The findings of this study showed that of the three radionuclides studied, ²³⁸U was found to be the most significant radioactive contaminant of radiological concern. High ²³⁸U concentrations were found in the mine tailings than in the surrounding soils and rocks since the ore, which was used for gold mining, was brought to the surface through the mine shaft from deep underground. However, soils in the immediate vicinity of abandoned mine tailings were found to be contaminated with ²³⁸U, which was found in elevated concentrations in the tailings. The contamination was only observed in areas where mine tailing materials are being washed off and deposited on surface soils in the vicinity. This, therefore, shows the immediate impact of tailings on the environment, particularly in soils used by local communities. However, on a regional scale, it was found that the radioactivity levels in surface soil mainly depend on the activity concentration of the underlying geology.
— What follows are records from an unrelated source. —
AGORA2 Streptococcus gordonii str Challis substr CH1: Fructose and mannose metabolism
Organism: Streptococcus gordonii str Challis substr CH1
12 reactions and 8 genes.

1. Fucokinase (FK), EC 2.7.1.52
   ATP + L-fucose -> ADP + L-Fucose 1-phosphate + H+  (cytosol)
   Genes: g.1638.peg.799
   MetaNetX MNXR99595

2. Hexokinase (D-Mannose:ATP) (HEX4), EC 2.7.1.1, 2.7.1.7
   ATP + D-Mannose -> ADP + H+ + D-Mannose 6-phosphate  (cytosol)
   Rhea 11031; KEGG R01326; MetaNetX MNXR95795

3. Mannose-6-Phosphate Isomerase (MAN6PI), EC 5.3.1.8
   D-Mannose 6-phosphate <-> D-Fructose 6-phosphate  (cytosol)
   Genes: g.1638.peg.412
   KEGG R01819; MetaNetX MNXR101382

4. D-Fructose-6-phosphate D-erythrose-4-phosphate-lyase (F6PE4PL), EC 4.1.2.22
   D-Fructose 6-phosphate + phosphate -> Acetyl phosphate + D-Erythrose 4-phosphate + H2O  (cytosol)
   Genes: g.1638.peg.1962
   MetaNetX MNXR84793

5. Mannose-1-Phosphate Guanylyltransferase (GDP) (MAN1PT2), EC 2.7.7.22
   GDP + H+ + D-Mannose 1-phosphate -> GDP-alpha-D-mannose(2-) + phosphate  (cytosol)
   Rhea 12908; KEGG R00883; MetaNetX MNXR101376

6. Phosphomannomutase, irreversible (PMANMi)
   D-Mannose 1-phosphate -> D-Mannose 6-phosphate  (cytosol)

7. Rhamnulose-1-phosphate aldolase (RMPA), EC 4.1.2.19
   L-Rhamnulose 1-phosphate <-> Dihydroxyacetone phosphate + (S)-lactaldehyde  (cytosol)
   Genes: g.1638.peg.1962
   MetaNetX MNXR84117

8. D-Fructose 1-Phosphate D-Glyceraldehyde-3-Phosphate-Lyase (FBA2), EC 4.1.2.13
   D-Fructose 1-phosphate <-> Dihydroxyacetone phosphate + D-Glyceraldehyde  (cytosol)
   Genes: g.1638.peg.107
   Rhea 30854; KEGG R02568; MetaNetX MNXR99460

9. Triokinase (TRIOK), EC 2.7.1.28
   ATP + D-Glyceraldehyde -> ADP + Glyceraldehyde 3-phosphate + H+  (cytosol)
   Genes: g.1638.peg.118
   KEGG R01059; MetaNetX MNXR104940

10. xylose isomerase (XYLI2), EC 5.3.1.5
   D-glucose <-> D-Fructose  (cytosol)
   Genes: g.1638.peg.936
   MetaNetX MNXR93649

11. Hexokinase (D-Fructose:ATP) (HEX7), EC 2.7.1.1, 2.7.1.4
   ATP + D-Fructose -> ADP + D-Fructose 6-phosphate + H+  (cytosol)
   Genes: g.1638.peg.585
   KEGG R00867; MetaNetX MNXR100614

12. Ketohexokinase (KHK), EC 2.7.1.3
   ATP + D-Fructose -> ADP + D-Fructose 1-phosphate + H+  (cytosol)
   Genes: g.1638.peg.969
   Rhea 18148; KEGG R00866; MetaNetX MNXR100936

Genes: g.1638.peg.1962, g.1638.peg.107, g.1638.peg.799, g.1638.peg.585, g.1638.peg.969, g.1638.peg.412, g.1638.peg.118, g.1638.peg.936
Pathway: Cornified envelope formation - Rufibacter sp. DG15C
KEGG pathway rud04382
Organism: Rufibacter sp. DG15C (Prokaryotes > Bacteria > Bacteroidota > Rufibacter)
Class: Organismal Systems > Development and regeneration

[Genes]
* TH61_05250: glycosyl hydrolase [K01201; EC 3.2.1.45]
* TH61_05255: glucosylceramidase [K01201; EC 3.2.1.45]
* TH61_13755: histidine ammonia-lyase [K01745; EC 4.3.1.3]
Organism: Oryza sativa ssp. japonica
Source: MapMan bin assignment (PLAZA 5.0)

Genes assigned to this bin (1):
- LOC4328539 (uncharacterized LOC4328539)

MapMan bin: Carbohydrate metabolism > starch metabolism > granule initiation > initiation factor (MRC/PII1)
Identifier: 3.2.1.3
Parent terms: is a Carbohydrate metabolism > starch metabolism > granule initiation
Sulfoquinovose metabolism - Acidilobus saccharovorans
KEGG pathway asc00566
Organism: Acidilobus saccharovorans (Prokaryotes > Archaea > Thermoproteota > Acidilobus)
Only part of this genome's gene assignments is listed here.

Reactions:
UDP-glucose => UDP-6-sulfoquinovose. UDP-glucose + Sulfite <=> UDP-6-sulfoquinovose + H2O (R05775, EC 3.13.1.1). Catalysed by UDP-sulfoquinovose synthase: ASAC_0488.
(2R)-3-Sulfolactate <=> 3-Sulfopyruvate. (2R)-3-Sulfolactate + NAD+ <=> 3-Sulfopyruvate + NADH + H+ (R07136, EC 1.1.1.37). Catalysed by malate dehydrogenase: ASAC_0288.
Organism: Punica granatum
Source: MapMan bin assignment (PLAZA 5.0)

Transporter (4):
PGR042G0300, PGR142G1217, PGR142G2568, PGR142G4152

MapMan bin: Phytohormone action > salicylic acid > transport
Identifier: 11.8.4
Parent terms: is a Phytohormone action > salicylic acid
Child terms with annotated genes: Phytohormone action > salicylic acid > transport > salicylic acid transporter (EDS5) (4)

Overall, the annual effective dose estimations indicate that the soils and rocks found in the area do not significantly contribute to the external gamma radiation received by members of the public as opposed to the mine tailings and soils impacted by tailings that were identified as significant sources of external gamma exposure.

The study revealed that mine tailings 2 and 3 and soils identified as hotspots contained high activity concentrations that resulted in higher radiological dose exposures. The use of these radioactive materials could contribute to high radiation doses and detrimental consequences to the health of members of the public in the vicinity. As such, protective actions should be implemented to ensure the safety of the public and reduce human exposure. It is therefore proposed that the nearby communities must avoid using tailing materials for construction or any other purposes. Moreover, agricultural activity is also discouraged in areas that have been identified as hotspots. In overall, the findings of this research provide the current radioactivity levels and areas of radiological concern in gold mining areas of Gauteng Province. As such, the results of this study may be used as a basis to identify areas where detailed radiological monitoring, considering all of the critical exposure pathways, should be focused in future research.

5. Conclusions

In this study, the activity concentrations of ²³⁸U, ²³²Th, and ⁴⁰K in abandoned gold tailing dams, soils and rocks from different parts of the West Rand, East Rand, and Soweto areas were analysed using the in situ gamma ray spectrometry technique. Additionally, radiation hazards due to the exposure of the studied radionuclides were evaluated. On the basis of the measured activity concentrations and the corresponding effective doses, the hotspot areas were found to be associated with mine tailing 2 and mine tailing 3 as well as soils in Kagiso and Soweto, which are all located in close proximity to the mine tailings. In these areas, the recommended dose limit of 0.25 mSv/y was exceeded. Therefore, further monitoring and regulatory control measures are required to ensure the protection of all residents in these locations as well as the environment.